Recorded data
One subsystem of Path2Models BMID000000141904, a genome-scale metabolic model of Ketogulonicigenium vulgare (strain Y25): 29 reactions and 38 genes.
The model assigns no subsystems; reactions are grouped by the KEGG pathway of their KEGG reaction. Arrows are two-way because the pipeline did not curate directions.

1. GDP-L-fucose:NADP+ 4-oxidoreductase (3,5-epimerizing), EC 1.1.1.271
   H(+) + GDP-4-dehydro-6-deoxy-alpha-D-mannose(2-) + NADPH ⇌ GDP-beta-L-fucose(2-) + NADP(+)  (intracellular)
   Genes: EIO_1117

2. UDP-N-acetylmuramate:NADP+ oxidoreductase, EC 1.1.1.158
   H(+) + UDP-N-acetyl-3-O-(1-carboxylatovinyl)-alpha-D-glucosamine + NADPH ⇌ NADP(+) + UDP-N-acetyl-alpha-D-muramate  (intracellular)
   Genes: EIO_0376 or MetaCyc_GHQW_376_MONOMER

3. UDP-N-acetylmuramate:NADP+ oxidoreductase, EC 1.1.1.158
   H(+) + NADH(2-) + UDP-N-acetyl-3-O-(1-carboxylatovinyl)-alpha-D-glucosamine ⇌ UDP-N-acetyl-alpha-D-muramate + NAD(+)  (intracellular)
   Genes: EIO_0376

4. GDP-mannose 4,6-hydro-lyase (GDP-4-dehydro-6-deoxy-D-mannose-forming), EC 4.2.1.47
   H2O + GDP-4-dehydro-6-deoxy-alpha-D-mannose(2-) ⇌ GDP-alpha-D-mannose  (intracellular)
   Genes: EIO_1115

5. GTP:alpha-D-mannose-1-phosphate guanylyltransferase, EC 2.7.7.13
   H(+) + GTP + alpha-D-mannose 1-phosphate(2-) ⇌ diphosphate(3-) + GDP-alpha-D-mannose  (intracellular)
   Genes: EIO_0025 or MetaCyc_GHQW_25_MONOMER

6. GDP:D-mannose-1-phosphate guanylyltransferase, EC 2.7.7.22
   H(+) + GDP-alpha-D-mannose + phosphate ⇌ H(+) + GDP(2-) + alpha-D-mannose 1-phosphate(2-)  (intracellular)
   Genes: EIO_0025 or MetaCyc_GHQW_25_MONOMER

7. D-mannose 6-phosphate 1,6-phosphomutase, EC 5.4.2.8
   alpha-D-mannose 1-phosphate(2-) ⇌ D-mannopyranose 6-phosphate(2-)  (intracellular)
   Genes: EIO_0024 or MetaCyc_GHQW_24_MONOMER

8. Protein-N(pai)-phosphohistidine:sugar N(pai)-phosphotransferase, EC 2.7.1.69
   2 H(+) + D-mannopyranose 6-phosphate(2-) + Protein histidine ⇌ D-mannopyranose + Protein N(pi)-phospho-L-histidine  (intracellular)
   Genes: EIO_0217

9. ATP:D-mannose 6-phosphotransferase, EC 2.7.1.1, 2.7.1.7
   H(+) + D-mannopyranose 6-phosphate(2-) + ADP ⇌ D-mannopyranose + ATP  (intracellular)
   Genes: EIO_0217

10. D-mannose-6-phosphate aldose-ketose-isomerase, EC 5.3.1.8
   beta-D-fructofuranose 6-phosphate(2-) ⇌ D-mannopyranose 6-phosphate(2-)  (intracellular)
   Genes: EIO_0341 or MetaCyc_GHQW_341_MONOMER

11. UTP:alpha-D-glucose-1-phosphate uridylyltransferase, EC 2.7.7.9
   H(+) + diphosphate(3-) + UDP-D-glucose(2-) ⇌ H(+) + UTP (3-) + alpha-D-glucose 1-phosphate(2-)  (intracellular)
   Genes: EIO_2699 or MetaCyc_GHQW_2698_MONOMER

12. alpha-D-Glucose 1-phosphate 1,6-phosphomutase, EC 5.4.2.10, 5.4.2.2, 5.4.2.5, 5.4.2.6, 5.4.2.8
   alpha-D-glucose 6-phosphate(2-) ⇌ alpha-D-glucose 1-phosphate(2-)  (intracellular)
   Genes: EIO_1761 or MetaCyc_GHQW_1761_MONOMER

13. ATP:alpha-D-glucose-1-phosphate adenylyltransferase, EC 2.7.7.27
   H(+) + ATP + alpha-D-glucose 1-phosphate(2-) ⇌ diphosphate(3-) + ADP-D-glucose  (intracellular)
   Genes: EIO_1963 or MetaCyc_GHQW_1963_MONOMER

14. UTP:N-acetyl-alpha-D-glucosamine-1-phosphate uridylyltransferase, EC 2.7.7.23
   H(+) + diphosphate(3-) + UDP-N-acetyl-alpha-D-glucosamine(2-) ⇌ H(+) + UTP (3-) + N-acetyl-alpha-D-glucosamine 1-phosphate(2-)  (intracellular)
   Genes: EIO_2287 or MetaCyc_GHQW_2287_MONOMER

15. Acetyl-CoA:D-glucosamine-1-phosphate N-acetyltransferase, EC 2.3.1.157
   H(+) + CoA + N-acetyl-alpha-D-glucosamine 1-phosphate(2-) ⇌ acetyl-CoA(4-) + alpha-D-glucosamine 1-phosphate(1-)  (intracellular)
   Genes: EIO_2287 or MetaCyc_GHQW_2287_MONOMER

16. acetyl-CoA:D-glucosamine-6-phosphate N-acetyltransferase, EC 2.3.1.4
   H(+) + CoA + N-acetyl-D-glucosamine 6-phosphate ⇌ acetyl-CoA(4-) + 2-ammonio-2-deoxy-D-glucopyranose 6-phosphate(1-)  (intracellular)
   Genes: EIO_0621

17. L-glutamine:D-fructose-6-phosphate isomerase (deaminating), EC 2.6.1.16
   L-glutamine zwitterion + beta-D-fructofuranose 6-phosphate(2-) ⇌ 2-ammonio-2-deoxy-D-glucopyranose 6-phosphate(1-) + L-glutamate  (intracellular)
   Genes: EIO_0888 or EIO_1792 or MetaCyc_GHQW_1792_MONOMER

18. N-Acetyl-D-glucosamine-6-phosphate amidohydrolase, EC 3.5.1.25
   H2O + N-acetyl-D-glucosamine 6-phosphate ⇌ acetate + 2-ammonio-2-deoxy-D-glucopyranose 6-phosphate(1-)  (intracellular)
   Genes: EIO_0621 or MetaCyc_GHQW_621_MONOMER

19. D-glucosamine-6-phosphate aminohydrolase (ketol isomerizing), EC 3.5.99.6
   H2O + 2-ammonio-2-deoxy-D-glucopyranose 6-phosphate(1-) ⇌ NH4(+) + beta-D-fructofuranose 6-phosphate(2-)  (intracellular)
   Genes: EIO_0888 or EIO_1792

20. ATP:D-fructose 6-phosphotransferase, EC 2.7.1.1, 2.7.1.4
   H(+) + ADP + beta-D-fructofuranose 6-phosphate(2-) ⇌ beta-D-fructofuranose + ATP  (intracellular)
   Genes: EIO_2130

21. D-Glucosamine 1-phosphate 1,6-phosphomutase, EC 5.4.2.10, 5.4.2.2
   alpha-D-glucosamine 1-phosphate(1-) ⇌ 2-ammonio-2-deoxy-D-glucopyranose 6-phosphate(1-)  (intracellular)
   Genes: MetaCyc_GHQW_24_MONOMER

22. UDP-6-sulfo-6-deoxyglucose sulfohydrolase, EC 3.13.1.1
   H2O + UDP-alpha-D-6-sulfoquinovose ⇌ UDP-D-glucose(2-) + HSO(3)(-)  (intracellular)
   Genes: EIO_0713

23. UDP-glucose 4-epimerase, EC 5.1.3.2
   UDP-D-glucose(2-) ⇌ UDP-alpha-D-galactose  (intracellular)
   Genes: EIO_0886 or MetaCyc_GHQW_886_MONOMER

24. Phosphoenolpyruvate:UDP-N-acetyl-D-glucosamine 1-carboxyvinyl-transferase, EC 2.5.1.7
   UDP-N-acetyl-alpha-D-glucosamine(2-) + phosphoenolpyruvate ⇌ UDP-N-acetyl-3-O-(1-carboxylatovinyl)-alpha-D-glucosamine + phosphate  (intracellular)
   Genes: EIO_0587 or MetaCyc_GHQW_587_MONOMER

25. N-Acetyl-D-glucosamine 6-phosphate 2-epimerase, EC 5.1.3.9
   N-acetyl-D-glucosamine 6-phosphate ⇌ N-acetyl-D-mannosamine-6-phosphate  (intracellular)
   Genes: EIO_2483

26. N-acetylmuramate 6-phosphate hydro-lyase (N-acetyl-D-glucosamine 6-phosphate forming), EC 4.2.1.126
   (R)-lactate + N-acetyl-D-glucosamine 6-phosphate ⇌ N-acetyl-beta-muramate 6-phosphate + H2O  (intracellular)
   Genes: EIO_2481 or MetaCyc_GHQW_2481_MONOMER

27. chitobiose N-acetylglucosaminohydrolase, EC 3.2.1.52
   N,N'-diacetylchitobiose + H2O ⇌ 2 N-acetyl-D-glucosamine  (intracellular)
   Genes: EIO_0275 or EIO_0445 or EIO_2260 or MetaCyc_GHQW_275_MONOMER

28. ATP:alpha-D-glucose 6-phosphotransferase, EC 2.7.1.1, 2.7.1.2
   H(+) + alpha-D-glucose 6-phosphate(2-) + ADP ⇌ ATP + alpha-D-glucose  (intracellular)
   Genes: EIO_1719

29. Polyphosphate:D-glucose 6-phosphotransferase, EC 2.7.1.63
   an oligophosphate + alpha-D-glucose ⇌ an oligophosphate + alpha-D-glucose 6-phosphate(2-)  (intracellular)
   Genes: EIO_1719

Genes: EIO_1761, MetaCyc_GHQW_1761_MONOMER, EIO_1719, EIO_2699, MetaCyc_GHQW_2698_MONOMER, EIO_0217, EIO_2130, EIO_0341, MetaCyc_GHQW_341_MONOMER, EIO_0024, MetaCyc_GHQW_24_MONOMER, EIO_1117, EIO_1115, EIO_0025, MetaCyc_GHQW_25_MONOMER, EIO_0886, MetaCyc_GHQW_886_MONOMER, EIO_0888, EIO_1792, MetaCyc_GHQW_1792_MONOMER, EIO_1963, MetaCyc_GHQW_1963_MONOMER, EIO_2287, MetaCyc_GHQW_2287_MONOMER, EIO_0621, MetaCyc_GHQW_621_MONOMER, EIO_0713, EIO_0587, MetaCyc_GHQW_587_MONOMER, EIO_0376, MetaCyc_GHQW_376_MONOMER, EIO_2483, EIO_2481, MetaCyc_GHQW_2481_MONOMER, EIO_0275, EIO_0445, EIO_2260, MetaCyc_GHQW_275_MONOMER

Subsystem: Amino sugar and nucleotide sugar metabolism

• **PROBLEM TO WORK ON**: Exactly the lines from the one holding "H(+) + alpha-D-glucose" through the end of the records above are to be returned, and nothing else.

• **TASK OUTPUT**:
   H(+) + alpha-D-glucose 6-phosphate(2-) + ADP ⇌ ATP + alpha-D-glucose  (intracellular)
   Genes: EIO_1719

29. Polyphosphate:D-glucose 6-phosphotransferase, EC 2.7.1.63
   an oligophosphate + alpha-D-glucose ⇌ an oligophosphate + alpha-D-glucose 6-phosphate(2-)  (intracellular)
   Genes: EIO_1719

Genes: EIO_1761, MetaCyc_GHQW_1761_MONOMER, EIO_1719, EIO_2699, MetaCyc_GHQW_2698_MONOMER, EIO_0217, EIO_2130, EIO_0341, MetaCyc_GHQW_341_MONOMER, EIO_0024, MetaCyc_GHQW_24_MONOMER, EIO_1117, EIO_1115, EIO_0025, MetaCyc_GHQW_25_MONOMER, EIO_0886, MetaCyc_GHQW_886_MONOMER, EIO_0888, EIO_1792, MetaCyc_GHQW_1792_MONOMER, EIO_1963, MetaCyc_GHQW_1963_MONOMER, EIO_2287, MetaCyc_GHQW_2287_MONOMER, EIO_0621, MetaCyc_GHQW_621_MONOMER, EIO_0713, EIO_0587, MetaCyc_GHQW_587_MONOMER, EIO_0376, MetaCyc_GHQW_376_MONOMER, EIO_2483, EIO_2481, MetaCyc_GHQW_2481_MONOMER, EIO_0275, EIO_0445, EIO_2260, MetaCyc_GHQW_275_MONOMER

Subsystem: Amino sugar and nucleotide sugar metabolism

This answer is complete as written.